Business law needs to encourage ethical behaviour in order to build a sustainable recovery from the pandemic, according to a recent ACCA report, Tenets of business law: A framework for the future.
The fundamental requirement needed to build better economies and societies, it argues, is trust. Society depends on business, and business depends on trust. Buyers and sellers need to trust each other, owners need to trust managers, and people affected by decisions need to trust those making them.
A sustainable recovery requires people and businesses to collaborate and cooperate
Tenets of business law, first published by ACCA in 2017, sets out the four key business law principles (see panel) that ACCA believes underpin a good environment for doing business – allowing business partners to trust one another, resolve disputes when they arise, and create value for the wider good – along with five mechanisms that put meaning into practice.
The latest report update emphasises that in order to have real meaning in practice, the law must:
- provide dispute resolution mechanisms that are fair and transparent, reasonably fast, cost-effective and confidential
- provide encouragement for business enterprises, such as allowing for a corporate structure (for example, limited liability) that encourages sensible risk-taking by entrepreneurs
- support an ethical approach to business, perhaps through legal as well as voluntary codes
- maintain stability and confidence, including confidence in the market and financial system, and an environment in which businesses have confidence in dealing with each other
- enable business to drive society’s prosperity, by formulating a framework in which business success makes a net positive contribution to society’s prosperity.

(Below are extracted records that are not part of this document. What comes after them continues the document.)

synaptic vesicle endocytosis
Xenopus tropicalis, Gene Ontology annotations

A vesicle-mediated transport process, in which the synaptic vesicle membrane constituents are retrieved from the presynaptic membrane on the axon terminal after neurotransmitter secretion by exocytosis. Synaptic vesicle endocytosis can occur via clathrin-dependent and clathrin-independent mechanisms.

Identifier: GO:0048488
Parent terms: is a presynaptic endocytosis; part of synaptic vesicle recycling
Child terms with annotated genes: synaptic vesicle budding from presynaptic endocytic zone membrane (4); synaptic vesicle uncoating (1)
Aspect: biological process
Evidence codes: IBA biological aspect of ancestor

Genes annotated directly: involved in, IBA (11):
- ophn1 (oligophrenin 1)
- fcho2 (FCH and mu domain containing endocytic adaptor 2)
- snca (synuclein alpha)
- sh3gl2 (SH3-domain GRB2-like 2)
- synj1 (synaptojanin 1)
- sncb (synuclein beta)
- synj2 (synaptojanin 2)
- ston1 (stonin 1)
- nlgn3 (neuroligin 3)
- sncg (synuclein gamma)
- amph (amphiphysin)

Further genes annotated to more specific terms (5):
dnajc6 dnm1 dnm2 dnm3 mx1
Organism: Homo sapiens
Source: ChEA3 tissue library, hematopoietic
Content: genes co-expressed with the factor in samples of this tissue

Co-expressed genes (300):
RP11-654F3.1, OR5M14P, NOVA2, KRTAP13-5P, CTD-2526A2.5, MTND3P6, RP11-366M4.12, GPRC6A, EI24P3, RP11-80F22.8, DEFB112, RP11-1277H1.3, OR6B2, CLRN2, ECM1P2, RP11-529A4.7, RP11-24P24.1, RP11-560G2.2, VN1R96P, FGFBP3, RP11-690C23.4, BFSP2, DIO2, RP11-167N24.3, BNIP3P23,
RP4-789D17.4, SAP18P1, CYB5AP4, UNC13C, RP11-536C10.10, RP11-524L6.4, CFHR3, RP6-22P16.1, GALNT18, OR7K1P, RP11-501M7.1, CTC-235G5.2, RP11-170L3.7, KLF2P2, EI24P4, Z95704.3, HMGB3P18, RP11-425D10.1, CCNB1IP1P2, ME2, CTC-340A15.1, ANKDD1B, GLIPR1L2, RP11-588F10.1, RP1-131F15.2,
MPPE1P1, TNFSF11, RP11-507K13.4, SPPL2C, CTD-2265D6.2, RPL26P31, AC097374.2, PNPT1P2, RBPMS2P1, TMA16P1, HIPK4, OPRPN, OR7E121P, PACRGL, GPR33, RP11-672F9.1, CAV2, RP4-635A23.3, CICP11, SLC14A2, CUL3, GTF3AP1, NAALADL2, AC098817.5, FAM166AP5,
LIPG, ESRP1, LAPTM4BP1, VENTXP4, GNRHR2, HNRNPA1P40, GTF2IRD2P1, BRDT, PIWIL2, CCDC190, OR2T35, PRSS38, RP11-96A1.4, RP11-270M14.1, CLN5, USP32P1, MCF2L2, AC009518.2, TCTN2, ZNF470, RP11-266L9.3, DIPK2B, HAUS2, H2BC2P, PRICKLE3,
B3GALNT2, RP11-638I8.1, MSR1, APELA, RP11-216M21.8, MRI1, MTCO2P21, CASP1P2, MTND4P1, BNIP5, RP11-100G15.10, GARIN2, TCAF2, KCNE1, PPBPP1, PIK3CB, RAD1, SRD5A1, RP11-98D18.7, SLC17A2, DET1, FAM120A2P, SPACA7, NANOG, NTN4,
FAM9C, GAREM2, SPATA31D2P, ZNF383, IZUMO3, RNF7P1, UNKL, RP11-416L21.1, RP3-514P16.1, PDCL3P6, OPHN1, KIF3A, FAM3A, USP30, WTIP, ABHD12B, RP11-101E19.8, RP11-740N7.4, PDE6A, OR4F15, ASTN2, SOX13, NUDT6, SMAGP, UNC80,
CCDC144BP, NWD1, EIF4BP4, KRT18P11, VWA3B, IL12RB1, DUOX1, ACOT11, CMB9-14B22.1, FAM90A27P, MYORG, THAP12P5, SSUH2, PDE11A, FAM197Y7, OR4A44P, CYB5A, TMEM212, CDKL5, FCAMR, RP11-451G4.2, KLF8, RP11-124D2.7, LINC03042, PRELP,
TEX9, OR5AP2, SERF1A, CCSER2, PPP3R2, CIART, TSKU, TBC1D3P5, FCRL5, EXOC7P1, GUSBP5, PDZRN3, RPL17P1, FAM221A, SLC12A8, C2orf81, C3orf70, MTND3P2, CA5A, TBX6, OSTCP4, TAF13, A2ML1, TTC16, STX2,
ELOC, SLC51A, SMIM31, ELOCP33, RP11-179H18.5, CH507-254M2.4, TOGARAM2, SPATA6L, NALCN, IZUMO2, RPL35AP12, LARGE1, YWHAEP5, MAP3K10, TECTB, ZNF519, CD300LG, ZFYVE26, TAFA3, MAST1, ATP5F1D, ALPK1, CHMP4C, SLITRK2, TSPAN10,
SFMBT2, SSTR2, CHAF1B, C19orf18, CSTPP1, REM1, AFG2A, OR7D2, RP11-78F17.3, HAMP, CCDC125, FKRP, RP11-46H11.2, ZBTB8B, IQCC, ATP5PBP5, CSPG4P12, ANKS1B, RPL30P13, ARK2C, NDUFB10P1, TTC22, PDE4C, RP11-592P9.3, ARL10,
PCDHB1, TBC1D29P, OPRD1, C2orf80, ATXN3, UPK1A, FAM47E-STBD1, RP11-82O19.2, AC073065.3, SLC60A2, CHDH, NEGR1, ADCY2, SIGLEC8, INTU, LTO1, ABHD11, PLPP2, SLCO1C1, MYH11, ATP8A2P3, RP11-566K19.12, CTC-471J1.10, NPSR1, DHRS2,
KIAA1328, DRC9, ZNF382, CHFR, INTS6P1, SCN3B, ZNF793, RP11-624J6.2, PM20D1, NOPCHAP1, AP006285.1, AP006285.2, AGBL2, BPIFB4, TRIM60, KRT18P59, ASPA, PLXNA3, FAM197Y3, NRBF2P4, SPDEF, TMTC1, FCSK, OR1M1, FOSL1P1

Transcription factor: L3MBTL1 (L3MBTL histone methyl-lysine binding protein 1)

- Tenets of business law argues that ‘the application of clear and effective business laws to underpin a sustainable economy for the future is more important than ever’ as the world recovers from the pandemic.
The impact of mega trends such as digitisation, demographic and social change, and climate change and resource scarcity in recent years has caused many businesses to rethink their business models. Covid-19 has ushered in more disruption and has highlighted the importance of resilient business models and cooperative action.
Key principles of business law
Simplicity – the laws that govern business should be stringent but not complex. Simpler laws are more difficult to break undetected, and less onerous and expensive to implement.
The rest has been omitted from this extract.